I'm not sure humour has much relevance to the spiritual path except as a bit of light relief to take the pressure (which can be intense) off sometimes. I can tell you that the Masters did have a sense of humour though it wasn't revealed that often but then they were teaching me. It wasn't a social gathering!

I think what you say in your past paragraph sums it up pretty well. Humour can work for good and evil. It can lighten the heart and it can tear down truth and goodness. I think mild and gentle humour, little smiles, is better than massive belly laughs which, to me, emphasise the self-centred earthly personality and not the soul which doesn't draw attention to itself in such a way, preferring quietness and depth to shallow noisiness.

William Wildblood said...

I meant first paragraph not past!

David Balfour said...

Yes I agree with your assessment of the name of the rose, but there again i am a child of the 80's western culture. What could i do but absorb the films, music and culture i was exposed to growing up?

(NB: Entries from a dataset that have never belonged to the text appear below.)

  NPY1R (132000650): neuropeptide Y receptor type 1 [K04204]
  NPY2R (132013849): neuropeptide Y receptor type 2 [K04205]
  132015278: neuropeptide Y receptor type 4-2 [K04206]
  NPY5R (132000642): neuropeptide Y receptor type 5 [K04207]
  GPR83 (132025519): G-protein coupled receptor 83 [K04210]
  NPB (132004101): neuropeptide B [K05267]
  NPBWR1 (132013099): neuropeptides B/W receptor type 1 [K05268]
  NTS (132020537): neurotensin/neuromedin N [K05235]
  NTSR1 (132022092): neurotensin receptor type 1 [K04211]
  NTSR2 (132022207): neurotensin receptor type 2 isoform X1 [K04212]
  PENK (132013116): proenkephalin-A [K18832]
  132008062: proenkephalin-B-like [K15840]
  132022692: proenkephalin-B-like [K15840]
  PNOC (132013539): prepronociceptin [K25696]
  OPRD1 (132001928): delta-type opioid receptor [K04213]
  OPRK1 (132014014): kappa-type opioid receptor [K04214]
  OPRM1 (132018410): mu-type opioid receptor [K04215]
  OPRL1 (132022138): nociceptin receptor isoform X1 [K04216]
  QRFP (132024325): orexigenic neuropeptide QRFP [K25693]
  QRFPR (132014375): pyroglutamylated RF-amide peptide receptor [K08378]
  HCRT (132004102): hypocretin neuropeptide precursor [K05246]
  HCRTR1 (132001967): orexin/Hypocretin receptor type 1 [K04238]
  HCRTR2 (132017243): orexin receptor type 2 [K04239]
  132022683: oxytocin-neurophysin 1 [K05243]
  OXT (132008108): oxytocin-neurophysin 1 [K05243]
  OXTR (132009877): oxytocin receptor [K04229]
  SST (132010051): somatostatin [K05237]
  CORT (132001105): cortistatin [K05238]
  SSTR1 (131998795): somatostatin receptor type 1 isoform X1 [K04217]
  SSTR2 (132004371): somatostatin receptor type 2 [K04218]
  SSTR3 (132019254): somatostatin receptor type 3 [K04219]
  SSTR4 (132022643): somatostatin receptor type 4 [K04220]
  SSTR5 (132027253): somatostatin receptor type 5 [K04221]
  TAC1 (132015066): protachykinin-1 isoform X1 [K05239]
  TAC4 (132004021): tachykinin-4 isoform X1 [K05241]
  TACR1 (132021414): substance-P receptor [K04222]
  TACR2 (132016427): LOW QUALITY PROTEIN: substance-K receptor [K04223]
  TAC3 (132020783): tachykinin-3 [K05240]
  TACR3 (132014168): neuromedin-K receptor [K04224]
  UTS2 (132001805): urotensin-2 [K05248]
  UTS2B (132010038): LOW QUALITY PROTEIN: urotensin-2B [K24267]
  UTS2R (132004080): urotensin-2 receptor [K04241]
  132022682: vasopressin-neurophysin 2-copeptin [K05242]
  AVP (132008103): vasopressin-neurophysin 2-copeptin [K05242]
  AVPR1A (132019879): vasopressin V1a receptor [K04226]
  AVPR1B (132026179): vasopressin V1b receptor [K04227]
  AVPR2 (132007499): vasopressin V2 receptor [K04228]
  132008217: prothrombin [K01313; EC 3.4.21.5]
  132008408: prothrombin [K01313; EC 3.4.21.5]
  131998759: cathepsin G-like [K01319; EC 3.4.21.20]
  GZMA (132027908): granzyme A [K01352; EC 3.4.21.78]
  PLG (132018445): plasminogen [K01315; EC 3.4.21.7]
  132014890: serine protease 1-like [K01312; EC 3.4.21.4]
  PRSS2 (132015230): trypsin-2 [K01312; EC 3.4.21.4]
  132014888: serine protease 1 [K01312; EC 3.4.21.4]
  132014889: serine protease 1-like isoform X1 [K01312; EC 3.4.21.4]
  F2R (132028743): proteinase-activated receptor 1 [K03914]
  F2RL1 (132028744): proteinase-activated receptor 2 [K04234]
  F2RL2 (132028742): proteinase-activated receptor 3 [K04235]
  F2RL3 (132009748): proteinase-activated receptor 4 isoform X1 [K04236]
  PRLH (132013682): prolactin-releasing peptide [K05269]
  PRLHR (132015418): prolactin-releasing peptide receptor [K04314]
  PMCH (132019320): pro-MCH [K05229]
  MCHR1 (132020454): melanin-concentrating hormone receptor 1 [K04320]
  MCHR2 (132018703): melanin-concentrating hormone receptor 2 [K05054]
  FSHB (132010693): follitropin subunit beta [K05250]
  CGA (132017446): glycoprotein hormones alpha chain [K08522]
  FSHR (132022568): follicle-stimulating hormone receptor isoform X1 [K04247]
  LHB (132005873): lutropin subunit beta [K08521]
  LHCGR (132022569): lutropin-choriogonadotropic hormone receptor [K04248]
  TSHB (132000667): thyrotropin subunit beta [K05251]
  GPHA2 (132008428): glycoprotein hormone alpha-2 [K25483]
  GPHB5 (131998853): glycoprotein hormone beta-5 [K25484]
  TSHR (131998886): thyrotropin receptor [K04249]
  PTGDR (131998826): prostaglandin D2 receptor [K04332]
  PTGER1 (132011082): prostaglandin E2 receptor EP1 subtype [K04258]
  PTGER2 (131999946): prostaglandin E2 receptor EP2 subtype [K04259]
  PTGER3 (132001012): prostaglandin E2 receptor EP3 subtype isoform X1 [K04260]
  PTGER4 (132028268): prostaglandin E2 receptor EP4 subtype isoform X1 [K04261]
  PTGFR (132001946): prostaglandin F2-alpha receptor [K04262]
  PTGIR (132005200): prostacyclin receptor [K04263]
  TBXA2R (132010782): thromboxane A2 receptor [K04264]
  ADORA1 (132025624): adenosine receptor A1 [K04265]
  ADORA2A (132023859): adenosine receptor A2a [K04266]
  ADORA2B (132003952): adenosine receptor A2b [K04267]
  ADORA3 (132000647): adenosine receptor A3 isoform X1 [K04268]
  P2RY2 (132024188): P2Y purinoceptor 2 [K04269]
  P2RY1 (132012121): P2Y purinoceptor 1 [K04270]
  P2RY4 (132007441): P2Y purinoceptor 4 [K04271]
  P2RY6 (132024202): P2Y purinoceptor 6 isoform X1 [K04272]
  LPAR6 (132002996): lysophosphatidic acid receptor 6 [K04273]
  132007852: putative P2Y purinoceptor 10 [K04274]
  P2RY14 (132010137): P2Y purinoceptor 14 [K04299]
  P2RY8 (132006861): P2Y purinoceptor 8 [K08386]
  P2RY11 (132010959): P2Y purinoceptor 11 isoform X1 [K08387]
  P2RY13 (132010135): P2Y purinoceptor 13 [K08388]
  GPR35 (132013709): G-protein coupled receptor 35 [K04276]
  CNR1 (132018285): cannabinoid receptor 1 [K04277]
  CNR2 (132001777): cannabinoid receptor 2 [K04278]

I might have lofty spiritual aspirations but i still enjoy a cheesy 80's action movie like the highlander (again with Sean Connery) or Big with Tom Hanks or the Goonies or a bit of Simple Minds or Talking Heads ideally played on a juke box at a friendly local pub. Nostalgia is a strange thing. A feeling of being at home in a time and place even though spiritually I know it is not my home. But where is home? With God as his friends and subjects? Is that our final destination? I particularly like the spiritual message and visions of William Arkle. I imagine you will have seen posts about this wonderful man at Bruce Charltons blog? I am still struggling to gain some clarity on what it is that sets your theology apart from Buddhism. Yes, I see that you see Christ as central but I struggle to understand how the individual remains when entirely clensed of ego and human personality. What would be left to distinguish one perfected soul from another? And if their is a final sacrifice of all identity in union with God is this not just a very, very slow form of suicide over aeons instead of three score years and ten? Perhaps I am just still to fully understand how you see things but i am struggling to imagine what my soul is when my smaller self including its quirks and idiosynchracies, tastes in music and preferences for creative play and hobbies are transcended? I must admit i was saddened at the part of your book in which the masters tild you not to enjoy music too much. I play the guitar and draw portraits and sketch from time to time but i imagine i would need some decent time in heaven to fully explore and perfect these wholesome creative expressions! I hope i will get a chance to enjoy this and making delightful music and art with other souls before i am chivvied on to renounce even these. Again perhaps i am just naïve about what the territory a real spiritual path is meant to cross.

If you could please reply to my email address for this one that would be appreciated. No rush, just when it is convenient.